The National Press Photographers Association president Tony Overman publicly condemned the practices of Toledo Blade photographer Allan Detrich. (See examples and NPPA story)
Detrich, for whatever reason, cloned out a significant portion of a Page 1 photo. On his blog, Detrich claims he did so to make a personal print for his wall and didn't intend to transmit the photo. Additionally, he claims it was a one-time occurrence.
Detrich states on his blog, "While transmitting on deadline, I sent the wrong photo, plain and simple. I made a huge mistake, and I have expressed my regrets to my editors at the Blade. It is something that will never happen again."
At least part of this is a truthful statement. Detrich resigned on Saturday, April 7, 2007.
At this point, we could let this issue drop. According to Detrich, he made a one-time mistake. He accepted responsibility for it and resigned. He's now moved on to chasing storms for a living.
Since his departure, all 50 of his images were removed from the AP archive. All of his images were removed from www.toledoblade.com and access to his images were blocked internally.
Why such a reaction? Gosh, from the reaction we might think these images were contaminated with something deadly. Some are. Some are contaminated with the death of newspapers - lies.
Toledo Blade's executive editor Ron Royhab had his staff look through Detrich's older images. According to Royhab, "dozens" of images had been manipulated.
Overman states the extent of this problem precisely, "The Blade reports that a subsequent internal investigation of his work showed evidence of manipulations in 79 photos so far this year, an unprecedented amount of violations."
I really want to give a beaten photographer the benefit of the doubt. Possibly someone is counting typical (acceptable) spotting as "evidence of manipulation."
Unfortunately, the comparisons between the original files and those in the system are kind of - you know - outrageous.
"The changes Mr. Detrich made included erasing people, tree limbs, utility poles, electrical wires, electrical outlets, and other background elements from photographs. In other cases, he added elements such as tree branches and shrubbery," Royhab states. Royhab also states a puck and basketball were added to other images.
According to the Blade, Detrich has won "hundreds of newspaper photography awards" over the years. He was also a Pulitzer finalist in 1998. This means literally hundreds of truthful stories were not awarded because they had to compete against his questionable images.
Reason for anger
Why am I so mad about one photographer at a different paper in a different state doing something unethical and just plain wrong?
I have 14.5 million reasons.
$14.5 million is the average difference between my annual income over the last 15 years and one of my university classmates. My classmate is a top full-time commercial photographer.
I have no problem with his profession. He does what he does better than most. He creates stunning visual fiction. He is handsomely paid to do so. I applaud him because that's his profession, and he doesn't claim to tell the truth.
I chose to tell the truth for a living.
When people in my profession produce fiction and pass it off as truth, I take issue. It's a lie. When a PJ's image lies, the public could think all of us are liars. Yes, it ticks me off.

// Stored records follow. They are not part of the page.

Paper: PMC3937324
Gene lists read by software from the paper's tables and supplementary files (Rummagene). Names were converted to human gene symbols, whatever the organism studied; row order is not kept.

Column: ppat.1003981.s005.xls-RIG-I_Hits_25-05-13_Ramnik_v5-Gene_Symbol
Caption: identification of a total of 226 additional novel regulators of RIG-I mediated IFNβ response (**Table S1**)  226 Regulators of RIG-I mediated IFNβ production identified by RNAi screening. 226 genes that met selection criteria are displayed in alphabetical order. Columns F-H show the results of the “stage determination assays.” Column I displays the conclusion from the “stage determination assays.” Columns K-N show the sequence of the individual siRNA that gave the phenotype. The screen used four separate siRNAs against each gene, but only those siRNAs that yielded a phenotype are shown. Column P shows the Z-score for each gene as averaged from duplicates. Column Q shows the results of meta-analysis in which we investigated whether any of the hit genes had been previously reported to undergo transcriptional upregulation by immune stimuli. In cases where such previous reports were found, the transcription-inducing stimulus is listed.(XLS)  Click here for additional data file
Genes (186): ACER1, ACOT7, ADAP2, ADCK2, ANKRA2, ANKRD9, AP2A1, APOA4, APOBEC3A, APOM, AQP3, ARHGEF3, ARID1B, ARL4D, ATP6V0D1, B3GAT1, BET1L, BMPR2, C1RL, CACNA1C, CBX8, CDC42BPA, CDK16, CHST5, CLGN, CRNN, CTSZ, CXCL8, CYP4F11, DDI1, DDX18, DDX24, DHDH, DHX38, DHX58, DLX3, DLX4, DMRTC1, DPYSL2, EIF2AK2, EPOR, ERH, EXOC3L2, FBXO44, FXYD4, GEMIN7, GJB3, GLA, GP9, GPN1, GPT, GSE1, GSPT1, GSTT2, GUCY2D, GYS1, H3-4, H3C15, HLA-E, HNRNPU, IKBKB, IL17RA, IRF3, ITK, ITPA, KCNQ3, KIF17, KLK6, KRTAP13-2, LCE3C, LLGL2, LZTR1, MAGEA2B, MAMDC4, MAML2, MESP2, MFNG, MIA2, MIEF2, MORF4L1, MPST, MTRF1L, MYL7, NEK8, NEU3, NKIRAS1, NMB, NNMT, NPHS2, NRDC, NXF1, NXPH3, NXPH4, P4HA2, PADI6, PARP4, PDGFD, PHLDA3, PI4K2B, PIGM, PKIG, PLA2G1B, PLAA, POLR2H, POLR3B, POU2F2, PPIB, PPP1R10, PRKCQ, PROZ, PRPF31, PRY, PSMB8, PSORS1C2, RAN, RASL11B, RBBP6, RBM28, REG3G, RELA, RNF135, RNF215, RPL6, RPP30, RTF1, SART1, SETDB2, SF3B1, SGCZ, SH3GL3, SIM2, SLC16A1, SLC18A1, SLC1A4, SLC29A1, SLC39A13, SLITRK6, SMPD2, SMR3B, SNRPA1, SNRPD2, SNX27, SOCS2, SOCS3, SPANXA1, SPATS1, SPRED3, SSU72, STAR, STK39, STRADB, STYK1, SUOX, SYT12, TAAR9, TBX19, THAP8, TIE1, TMEM176A, TMEM89, TNFRSF4, TNS2, TRAPPC1, TRIM21, TRIM63, TRIM64, TSKU, TSPY1, TTC17, TULP2, UBE2D3, UBL5, UBQLN2, UCN, USP2, UXT, WAC, WBP1, XPO1, ZMYND11, ZNF497, ZNF529, ZNF592, ZNF593, ZNF71, ZSCAN1
Paper: PMC13791465
Gene lists read by software from the paper's tables and supplementary files (Rummagene). Names were converted to human gene symbols, whatever the organism studied; row order is not kept.

Column: RA-OLF-D6RA05909K-s001.pdf-3-Target; RA-OLF-D6RA05909K-s001.pdf-4-Target; RA-OLF-D6RA05909K-s001.pdf-5-Target
Genes (7): IL6 MITF TRPV1 ELANE MMP1 COL1A1 AQP3

Column: RA-OLF-D6RA05909K-s001.pdf-6-ELANE
Genes (6): TRPV1 MITF IL6 AQP3 MMP1 COL1A1

Column: RA-OLF-D6RA05909K-s001.pdf-7-COL1A1
Genes (5): MMP1 IL6 AQP3 MITF TRPV1
Paper: PMC12721804
Source: Rummagene, which extracts columns of genes from supplementary tables. Genes are given as human symbols even where the study used another organism, and not in the table's order.

Column: NIHMS2123801-supplement-Supp_1.docx-6-Home_ID; NIHMS2123801-supplement-Supp_1.docx-7-Home_ID
Genes (6): C7, C5, C3, C6, C2, C4A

I could have earned $14.5 million if I chose to make fictional images for a full-time living. I didn't because I believe in telling the truth. It's not something I think is "nice" or "quaint."
It's a PJ's honor and duty.
So, the next time anyone debates whether they should Photoshop the truth, consider sending $14.5 million to each and every dedicated PJ who works their tails off to tell the truth.
If the price is too high, they need to ask themselves what they would pay $14.5 million to do. I've already paid that much to tell the truth. It's a high price. But I'll continue to pay it.